E-commerce e vendita online: quando è obbligatorio aprire la partita iva

Aprire la Partita IVA per vendere online è sempre necessario? Ecco la normativa di riferimento e come agire in base al canale e alle diverse modalità.

Vendita occasionale e vendita abituale

Uno dei principi su cui si basa la disciplina relativa alla Partita IVA riguarda la distinzione tra vendita occasionale e vendita abituale. La disparità non è dovuta al reddito percepito, bensì alla modalità di svolgimento dell’attività stessa.

Se la vendita occasionale avviene in modo sporadico e non organizzato, senza continuità e senza generare reddito d’impresa, la vendita abituale si verifica invece nel momento in cui l’attività si caratterizza per abitualità e continuità.

In tutti i casi in cui un contribuente esercita un’attività commerciale in modo abituale e continuativo, nello specifico, vige l’obbligo di aprire la Partita IVA.

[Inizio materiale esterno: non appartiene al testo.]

Organism: Solanum lycopersicum
Source: LycoCyc Gramene table (computationally predicted pathway/genome database)

Reactions in order:
1. H+ + antheraxanthin + L-ascorbate => zeaxanthin + dehydroascorbate + H2O (EC 1.10.99.3)
   enzyme: antheraxanthin deepoxidase||violaxanthin deepoxidase||violaxanthin deepoxidase||violaxanthin deepoxidase||violaxanthin deepoxidase, encoded by SGN-U577684
   follows step 2
2. zeaxanthin + 2 reduced ferredoxin [iron-sulfur] cluster + 2 H+ + dioxygen => antheraxanthin + 2 oxidized ferredoxin [iron-sulfur] cluster + H2O (EC 1.14.13.90)
   enzyme: antheraxanthin epoxidase||zeaxanthin epoxidase||zeaxanthin epoxidase||zeaxanthin epoxidase, encoded by SGN-U569421
3. H+ + violaxanthin + L-ascorbate => antheraxanthin + dehydroascorbate + H2O (EC 1.10.99.3)
   enzyme: antheraxanthin deepoxidase||violaxanthin deepoxidase||violaxanthin deepoxidase||violaxanthin deepoxidase||violaxanthin deepoxidase, encoded by SGN-U577684
   follows step 4
4. antheraxanthin + 2 reduced ferredoxin [iron-sulfur] cluster + 2 H+ + dioxygen => violaxanthin + 2 oxidized ferredoxin [iron-sulfur] cluster + H2O (EC 1.14.13.90)
   enzyme: antheraxanthin epoxidase||zeaxanthin epoxidase||zeaxanthin epoxidase||zeaxanthin epoxidase, encoded by SGN-U569421
   follows step 2

Genes (2): SGN-U577684, SGN-U569421

This is the pathway antheraxanthin and violaxanthin biosynthesis

Identifier: PWY-5945
Synonyms: xanthophyll cycle; VAZ cycle; violaxanthin, antheraxanthin and zeaxanthin cycle
Pathway class: C40 Carotenoid Biosynthesis; Metabolite Interconversion
Evidence in the reference record: computational, experimental
References: PMID 12237386

Summary (from the reference record of this pathway):
General information: Carotenoids with cyclic ends are integral constituents of plants, algae and cyanobacteria photosynthetic reaction centers. Animals, including humans, cannot synthesize carotenoids, although they are an essential source of retinoids and vitamin A. These isoprenoids pigments are lipid-soluble and are involved in a variety of functions including: protection against photooxidative stress through energy-dissipation of excess light absorbed by the antenna pigments; light-harvest for photosynthesis; the prominent lutein, as well as zeaxanthin, are involved in the reduction of cataract and macular degeneration; others are exploited as coloring agents in flowers and fruits to attract pollinators (and in industry as food colorant) and agents of seed dispersal; finally they are precursors for the plant growth hormone abscisic acid and vitamin A (for a succinct review of the applications of carotenoids, see [PMID 15012246]). Carotenoids are C40 isoprenoids which consist of eight isoprene units and can be divided in two major groups: carotene and xanthophylls. Carotenes are linear or cyclized hydrocarbons such as lycopene, α-carotene and β-carotene. Xanthophylls are oxygenated derivatives (epoxy, keto or hydroxyl groups) of carotenes; for example: lutein, zeaxanthin. The carotenoid composition varies from species to species; the concentration and composition of xanthophylls are affected by light intensity and the accumulation of specific carotenoids in fruit and flower chromoplasts is a highly, developmentally regulated process [PMID 12232210, 8485401]. Important carotenoids variations are observed during fruit ripening (for review, see [PMID 10205893]). Higher plant chloroplasts typically accumulate lutein, β-carotene, violaxanthin and neoxanthin in the thylakoid membrane-bound photosystems [PMID 1885603]. β-Carotene is generally found in the reaction center where it plays a critical photoprotective role by quenching triplet chlorophyll and singlet oxygen, and can undergo rapid degradation during photooxidation. Adjacent to the reaction centers, in the core complex proteins, β-carotene and lutein can be found [PMID 1885603, 8444169]. Finally, the surrounding antenna complexes contain xanthophylls (lutein, violaxanthin and neoxanthin) [PMID 1885603, 8444169]. In the chromoplasts of ripening fruits and flower petals, and in the chloroplasts of senescing leaves, the carotenoids are found in membranes or in oil bodies or other structures within the stroma. This pathway: The epoxidation reaction of the xanthophyll cycle consists of the conversion of zeaxanthin to antheraxanthin and violaxanthin and is carried out by the zeaxanthin epoxidase. The isolated cDNA for this enzyme from tobacco was used to identify potential epoxidases of other plants. It has been demonstrated that in Arabidopsis plants defective in osmotic stress-regulated gene induction the LOS6/ABA1 gene encodes a zeaxanthin epoxidase that functions in ABA biosynthesis [PMID 11779861].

Vendita online con Partita IVA: casistica completa

La vendita online si declina attraverso una lunga serie di canali differenti, spaziando dal vero e proprio e-commerce al più semplice second-hand, fino ai più innovativi dropshipping e reselling. Passare in rassegna la casistica completa è molto utile per individuare gli obblighi fiscali relativi a ciascuna tipologia.

E-commerce

L’e-commerce deve essere considerato come un negozio fisico a tutti gli effetti, che fa capo a un’unica azienda ed è finalizzato alla vendita di varie tipologie di beni.

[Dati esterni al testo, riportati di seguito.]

Mammary gland development: involution - stage 4 of 4
Organism: Rattus norvegicus. WikiPathways WP2815.
This pathway was inferred from Homo sapiens pathway WP2815.gpml (WP2815_r137180) with a 90.0% conversion rate.
Classified as: milk secreting cell; regulatory pathway

After pregnancy and lactation, the mammary gland undergoes a tissue remodeling process, known as involution. This process is characterized by the alveoli degeneration through apoptosis.
CHI3L1 inhibits mammary epithelial cell differentiation and polarization in the presence of lactogenic hormones, such as prolactin, hydrocortisone and insulin. CHI3L1 suppress CDH1 and increases MMP9 and this is an important process for involution 1.
In the SOCS3-STAT3 signaling pathway, STAT5 induces SOCS3, which binds to its receptor, IL6ST. Then, IL6ST activates STAT3 2. SOCS3/STAT3 signaling pathway is associated with MYC and, thereafter, with MYC target genes such as TP53, BAX and E2F1. Changes in the SOCS3/STAT3 signaling pathway affect MYC. As SOCS3 has an anti-apoptotic function and MYC an apoptotic function, SOCS3 is considered an important regulator of involution 3.

Interactions (the order is not curated; it follows the arrows of the diagram):
1. [Embryonic development] leads to [Puberty]
2. [Puberty] leads to [Pregnancy and lactation]
3. [Pregnancy and lactation] leads to [Involution]
4. Chi3l1 leads to Mmp9 (PMID 21991364)
5. Chi3l1 inhibits Cdh1 (PMID 21991364)
6. STAT5 leads to Socs3 (PMID 16231422)
7. Socs3 leads to Il6st (PMID 16231422)
8. Il6st leads to Stat3 (PMID 16231422)
9. Stat3 leads to Myc (dashed line; PMID 17377501)
10. Myc leads to Tp53 (PMID 17377501)
11. Myc leads to AC095278.1 (Bax-ps2) (PMID 17377501)
12. Myc leads to Necab3 (PMID 17377501)

Genes and proteins (10): Chi3l1, Socs3, Myc, Mmp9, Necab3, Stat3, Tp53, Bax-ps2, Cdh1, Il6st

Linked pathways: Puberty; Involution; Pregnancy and lactation; Embryonic development
Diagram labels: Mammary gland development pathway; SOCS3-STAT3 signaling pathway
References:
- Hennighausen L et al. (2005) Information networks in the mammary gland. Nat Rev Mol Cell Biol. PMID 16231422
- Sutherland KD et al. (2007) Knocking off SOCS genes in the mammary gland. Cell Cycle. PMID 17377501
- Scully S et al. (2011) Inhibitory activity of YKL-40 in mammary epithelial cell differentiation and polarization induced by lactogenic hormones: a role in mammary tissue involution. PLoS One. PMID 21991364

È uno store virtuale, organizzato e strutturato, che impone l’apertura della Partita IVA e altri adempimenti fiscali previsti per il commercio elettronico.

Marketplace

A differenza dell’e-commerce, il marketplace (come Amazon ed eBay solo per fare alcuni esempi) è una piattaforma online che raggruppa al suo interno numerosi venditori. Questi ultimi, se vendono in modo sistematico, abitualmente e non occasionalmente, sono certamente tenuti ad aprire la Partita IVA.

Dropshipping

Anche il dropshipping viene considerata un’attività commerciale svolta in modo continuativo e professionale, rendendo necessaria l’apertura della Partita IVA.

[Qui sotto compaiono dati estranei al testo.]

Fatty Acid Metabolism in Gordonia sputi NBRC 100414
Subsystem of EMBL GEMs Gordonia sputi NBRC 100414, a genome-scale metabolic model of Gordonia sputi NBRC 100414. It holds 12 reactions and 9 genes.
The model file names no subsystems; reactions are grouped by the subsystem or pathway that their identifiers have in BiGG, VMH, KEGG or MetaCyc.

reaction | equation | compartment | EC | gene rule | PMID
DESAT16: Palmitoyl CoA desaturase  n C160CoA   n C161CoA | H+ + NADPH + O2 + Palmitoyl-CoA (n-C16:0CoA) -> 2 H2O + Hexadecenoyl-CoA (n-C16:1CoA) + NADP+ | cytosol | 1.14.19.1 | WP_005202245.1 | -
DESAT18: Stearoyl CoA desaturase  n C180CoA   n C181CoA | H+ + NADPH + O2 + Stearoyl-CoA (n-C18:0CoA) -> 2 H2O + NADP+ + Octadecenoyl-CoA (n-C18:1CoA) | cytosol | 1.14.19.1 | WP_005202023.1 or WP_005204900.1 | -
FAO10 | ATP + 9 CoA + 7 FAD + 8 H2O + 8 NAD+ + Octadecenoate (n-C18:1) -> 9 Acetyl-CoA + AMP + 7 FADH2 + 8 H+ + 8 NADH + Diphosphate | cytosol | - | WP_005201725.1 and WP_005207025.1 and WP_005209418.1 and WP_039856095.1 | -
FAO11 | ATP + 8 CoA + 6 FAD + 7 H2O + Hexadecenoate (n-C16:1) + 7 NAD+ -> 8 Acetyl-CoA + AMP + 6 FADH2 + 7 H+ + 7 NADH + Diphosphate | cytosol | - | WP_005201725.1 and WP_005207025.1 and WP_005209418.1 and WP_039856095.1 | -
FAS100: Fatty acid synthase  n C100 | 3 H+ + Malonyl-CoA + 2 NADPH + Octanoate (n-C8:0) -> CO2 + CoA + Decanoate (n-C10:0) + H2O + 2 NADP+ | cytosol | 2.3.1.85 | - | -
FAS140: Fatty acid synthase  n C140 | Dodecanoate (n-C12:0) + 3 H+ + Malonyl-CoA + 2 NADPH -> CO2 + CoA + H2O + 2 NADP+ + Tetradecanoate (n-C14:0) | cytosol | 2.3.1.85 | WP_005207203.1 | -
FAO1: Fatty acid oxidation (tetradecanoate) | ATP + 7 CoA + 6 FAD + 6 H2O + 6 NAD+ + Tetradecanoate (n-C14:0) -> 7 Acetyl-CoA + AMP + 6 FADH2 + 6 H+ + 6 NADH + Diphosphate | cytosol | - | WP_005201725.1 and WP_005207025.1 and WP_005209418.1 and WP_039856095.1 | -
PLCD | H2O + Phosphatidyl 1D myo inositol -> 1,2-Diacyl-sn-glycerol (dihexadecanoyl, n-C16:0) + H+ + 1D-myo-Inositol 1-phosphate | cytosol | - | WP_039854250.1 | -
PLIPA1E160 | H2O + Phosphatidylethanolamine (dihexadecanoyl, n-C16:0) -> 2-Acyl-sn-glycero-3-phosphoethanolamine (n-C16:0) + H+ + Hexadecanoate (n-C16:0) | cytosol | 3.1.1.32 | - | -
FAO2: Fatty acid oxidation (n-C16:0) | ATP + 8 CoA + 7 FAD + 7 H2O + Hexadecanoate (n-C16:0) + 7 NAD+ -> 8 Acetyl-CoA + AMP + 7 FADH2 + 7 H+ + 7 NADH + Diphosphate | cytosol | - | WP_005201725.1 and WP_005207025.1 and WP_005209418.1 and WP_039856095.1 | -
PLIPA1E180 | H2O + Phosphatidylethanolamine (dioctadecanoyl, n-C18:0) -> 2-Acyl-sn-glycero-3-phosphoethanolamine (n-C18:0) + H+ + Octadecanoate (n-C18:0) | cytosol | 3.1.1.32 | - | -
FAO3: Fatty acid oxidation (octadecanoate) | ATP + 9 CoA + 8 FAD + 8 H2O + 8 NAD+ + Octadecanoate (n-C18:0) -> 9 Acetyl-CoA + AMP + 8 FADH2 + 8 H+ + 8 NADH + Diphosphate | cytosol | - | WP_005201725.1 and WP_005207025.1 and WP_005209418.1 and WP_039856095.1 | -

Genes: WP_005202245.1, WP_005202023.1, WP_005204900.1, WP_005201725.1, WP_005207025.1, WP_005209418.1, WP_039856095.1, WP_005207203.1, WP_039854250.1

La sua peculiarità è la vendita di prodotti al dettaglio in collaborazione con uno o più fornitori esterni, che su richiesta prevedono a inviare il bene acquistato direttamente all’acquirente consentendo al venditore di non occuparsi della spedizione e dello stoccaggio.

Reselling

Vendere un prodotto particolarmente ricercato, o fuori produzione, a un prezzo maggiorato: il reselling consiste proprio in questo e richiede l’apertura della Partita IVA se l’attività di vendita viene svolta dal reseller in modo continuativo e organizzato.

Second-hand

Per quanto riguarda il commercio second-hand di beni usati, infine, è sempre necessario tener conto della modalità di vendita per capire se si è tenuti a rispettare specifici adempimenti fiscali.

Non sono previsti oneri se la vendita è saltuaria e occasionale, mentre un’attività commerciale continuativa, anche in questo caso, presuppone la regolarizzazione attraverso l’apertura della Partita IVA.